WHAT TO WORK ON
Below are the entries; output exactly the lines from the one containing "127. EX_Rtotal_b" through the final line, inclusive.
*** TASK INPUT Section Begins ***
24. EX_3ddcrn_b
   3-hydroxydodecanoylcarnitine <=>  (boundary)

25. EX_3deccrn_b
   3-hydroxydecanoylcarnitine <=>  (boundary)

26. EX_3hdececrn_b
   3-hydroxyhexadecenoylcarnitine <=>  (boundary)

27. EX_3hexdcrn_b
   3-hydroxyhexadecanoylcarnitine <=>  (boundary)

28. EX_3ivcrn_b
   3-hydroxy-isovaleryl carnitine <=>  (boundary)

29. EX_3mlda_b
   1-methyl-4-imidazoleacetic acid <=>  (boundary)

30. EX_3mob_b
   3-methyl-2-oxobutanoate <=>  (boundary)

31. EX_3mop_b
   3-methyl-2-oxovalerate <=>  (boundary)

32. EX_3octdec2crn_b
   3-hydroxyoctadecadienoylcarnitine <=>  (boundary)

33. EX_3octdeccrn_b
   3-hydroxyoctadecanoyl carnitine <=>  (boundary)

34. EX_3octdece1crn_b
   3-hydroxy-octadecenoyl carnitine <=>  (boundary)

35. EX_3tdcrn_b
   3-hydroxy-tetradecanoyl carnitine <=>  (boundary)

36. EX_3tetd7ecoacrn_b
   3-hydroxy tetradecenoyl-7-carnitine <=>  (boundary)

37. EX_3thexddcoacrn_b
   3-hydroxy trans7,10-hexadecadienoyl carnitine <=>  (boundary)

38. EX_3ttetddcoacrn_b
   3-hydroxy trans5,8tetradecadienoyl carnitine <=>  (boundary)

39. EX_3ump_b
   3'-UMP(2-) <=>  (boundary)

40. EX_4abut_b
   gamma-aminobutyric acid <=>  (boundary)

41. EX_4abutn_b
   4-ammoniobutanal <=>  (boundary)

42. EX_4hdebrisoquine_b
   4-hydroxydebrisoquin <=>  (boundary)

43. EX_4hphac_b
   4-hydroxyphenylacetate <=>  (boundary)

44. EX_4hpro_LT_b
   trans-4-hydroxy-L-proline <=>  (boundary)

45. EX_4mop_b
   4-methyl-2-oxopentanoate <=>  (boundary)

46. EX_4mptnl_b
   4-methylpentanal <=>  (boundary)

47. EX_4mtolbutamide_b
   4-hydroxytolbutamide <=>  (boundary)

48. EX_4nph_b
   4-nitrophenolate <=>  (boundary)

49. EX_4nphsf_b
   4-nitrophenyl hydrogen sulfate <=>  (boundary)

50. EX_4pyrdx_b
   4-pyridoxate <=>  (boundary)

51. EX_5HPET_b
   5(S)-HPETE(1-) <=>  (boundary)

52. EX_5adtststerone_b
   17beta-hydroxy-5alpha-androstan-3-one <=>  (boundary)

53. EX_5adtststeroneglc_b
   5alpha-Dihydrotestosterone glucuronide <=>  (boundary)

54. EX_5fthf_b
   (6S)-5-formyltetrahydrofolate(2-) <=>  (boundary)

55. EX_5homeprazole_b
   5 hydroxy omeprazole <=>  (boundary)

56. EX_5htrp_b
   5-hydroxy-L-tryptophan <=>  (boundary)

57. EX_5mta_b
   5'-S-methyl-5'-thioadenosine <=>  (boundary)

58. EX_5mthf_b
   5-methyltetrahydrofolate(2-) <=>  (boundary)

59. EX_5oxpro_b
   5-oxoprolinate <=>  (boundary)

60. EX_6htststerone_b
   6beta-hydroxytestosterone <=>  (boundary)

61. EX_9_cis_retfa_b
   fatty acid 9-cis-retinol <=>  (boundary)

62. EX_Asn_X_Ser_Thr_b
   protein-linked asparagine residue (N-glycosylation site) <=>  (boundary)

63. EX_C02470_b
   Xanthurenic acid <=>  (boundary)

64. EX_C02528_b
   chenodeoxycholate <=>  (boundary)

65. EX_C04849_b
   (5Z,9E,14Z)-(8xi,11R,12S)-11,12-epoxy-8-hydroxyicosa-5,9,14-trienoate <=>  (boundary)

66. EX_12HPET_b
   12(S)-HPETE(1-) <=>  (boundary)

67. EX_CE0074_b
   alloxan <=>  (boundary)

68. EX_CE1940_b
   N-(3-aminopropyl)-4-aminobutanal <=>  (boundary)

69. EX_CE1950_b
   cyanosulfurous acid anion <=>  (boundary)

70. EX_CE2011_b
   hypothiocyanite <=>  (boundary)

71. EX_CE2250_b
   3-oxodocosanoyl-CoA <=>  (boundary)

72. EX_CE2838_b
   maltononaose <=>  (boundary)

73. EX_CE2839_b
   maltodecaose <=>  (boundary)

74. EX_CE4633_b
   hypochlorous acid <=>  (boundary)

75. EX_CE4881_b
   nitryl chloride <=>  (boundary)

76. EX_CE5797_b
   neuromedin N <=>  (boundary)

77. EX_CE5798_b
   neuromedin N (1-4) <=>  (boundary)

78. EX_HC00229_b
   isomaltose <=>  (boundary)

79. EX_HC00250_b
   hydrosulfide <=>  (boundary)

80. EX_HC00342_b
   cis-aconitate(3-) <=>  (boundary)

81. EX_HC00822_b
   N,N'-diacetylchitobiose <=>  (boundary)

82. EX_HC00955_b
   3-cyano-L-alanine <=>  (boundary)

83. EX_HC01104_b
   4-nitrophenyl phosphate(2-) <=>  (boundary)

84. EX_HC01361_b
   7,8-dihydroneopterin <=>  (boundary)

85. EX_HC01440_b
   3-keto-beta-D-galactose <=>  (boundary)

86. EX_HC01441_b
   Lactose-6P <=>  (boundary)

87. EX_HC01444_b
   3-O-beta-D-galactosyl-sn-glycerol <=>  (boundary)

88. EX_HC01446_b
   3-Ketolactose <=>  (boundary)

89. EX_HC01577_b
   gamma-Glutamyl-beta-cyanoalanine <=>  (boundary)

90. EX_HC01609_b
   uroporphyrinogen I(8-) <=>  (boundary)

91. EX_HC01610_b
   coproporphyrinogen I(4-) <=>  (boundary)

92. EX_HC01700_b
   gamma-Glutamyl-3-aminopropiononitrile <=>  (boundary)

93. EX_HC01787_b
   Lepidimoide <=>  (boundary)

94. EX_HC02154_b
   GM4-pool <=>  (boundary)

95. EX_HC02160_b
   GM2-pool <=>  (boundary)

96. EX_HC02161_b
   GM1-pool <=>  (boundary)

97. EX_HC02172_b
   zinc(2+) <=>  (boundary)

98. EX_ddca_b
   dodecanoate <=>  (boundary)

99. EX_wharachd_b
   20-HETE(1-) <=>  (boundary)

100. EX_HC02180_b
   thromboxane B2 <=>  (boundary)

101. EX_HC02187_b
   3,3',5'-triiodothyronine <=>  (boundary)

102. EX_HC02191_b
   lithocholate <=>  (boundary)

103. EX_HC02192_b
   taurolithocholate <=>  (boundary)

104. EX_CE5560_b
   glycolithocholate <=>  (boundary)

105. EX_HC02194_b
   ursodeoxycholate <=>  (boundary)

106. EX_HC02195_b
   tauroursodeoxycholate <=>  (boundary)

107. EX_HC02196_b
   glycoursodeoxycholate <=>  (boundary)

108. EX_HC02197_b
   sulfoglycolithocholate(2-) <=>  (boundary)

109. EX_HC02198_b
   taurolithocholic acid sulfate(2-) <=>  (boundary)

110. EX_HC02199_b
   glutathionyl-leuc4 <=>  (boundary)

111. EX_HC02200_b
   S-(2,4-dinitrophenyl)glutathione <=>  (boundary)

112. EX_HC02201_b
   S-glutathionyl-ethacrynic-acid <=>  (boundary)

113. EX_HC02202_b
   prostaglandin A1(1-) <=>  (boundary)

114. EX_HC02203_b
   prostaglandin A2 <=>  (boundary)

115. EX_HC02204_b
   prostaglandin B1 <=>  (boundary)

116. EX_HC02205_b
   prostaglandin B2 <=>  (boundary)

117. EX_HC02206_b
   prostaglandin C1(1-) <=>  (boundary)

118. EX_HC02207_b
   prostaglandin C2 <=>  (boundary)

119. EX_HC02208_b
   prostaglandin D1 <=>  (boundary)

120. EX_HC02210_b
   prostaglandin D3 <=>  (boundary)

121. EX_HC02213_b
   prostaglandin E3 <=>  (boundary)

122. EX_HC02214_b
   prostaglandin F1alpha <=>  (boundary)

123. EX_HC02216_b
   prostaglandin F2beta <=>  (boundary)

124. EX_HC02217_b
   prostaglandin G2 <=>  (boundary)

125. EX_HC02220_b
   sulfochenodeoxycholate <=>  (boundary)

126. EX_Lcystin_b
   L-cystine <=>  (boundary)

127. EX_Rtotal_b
   fatty acid anion <=>  (boundary)

128. EX_Ser_Gly_Ala_X_Gly_b
   protein-linked serine residue (glycosaminoglycan attachment site) <=>  (boundary)

129. EX_Ser_Thr_b
   protein-linked serine or threonine residue (O-glycosylation site) <=>  (boundary)

130. EX_T_antigen_b
   T antigen (core 1) <=>  (boundary)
*** TASK INPUT Section Ends ***
THE COMPLETED TASK
127. EX_Rtotal_b
   fatty acid anion <=>  (boundary)

128. EX_Ser_Gly_Ala_X_Gly_b
   protein-linked serine residue (glycosaminoglycan attachment site) <=>  (boundary)

129. EX_Ser_Thr_b
   protein-linked serine or threonine residue (O-glycosylation site) <=>  (boundary)

130. EX_T_antigen_b
   T antigen (core 1) <=>  (boundary)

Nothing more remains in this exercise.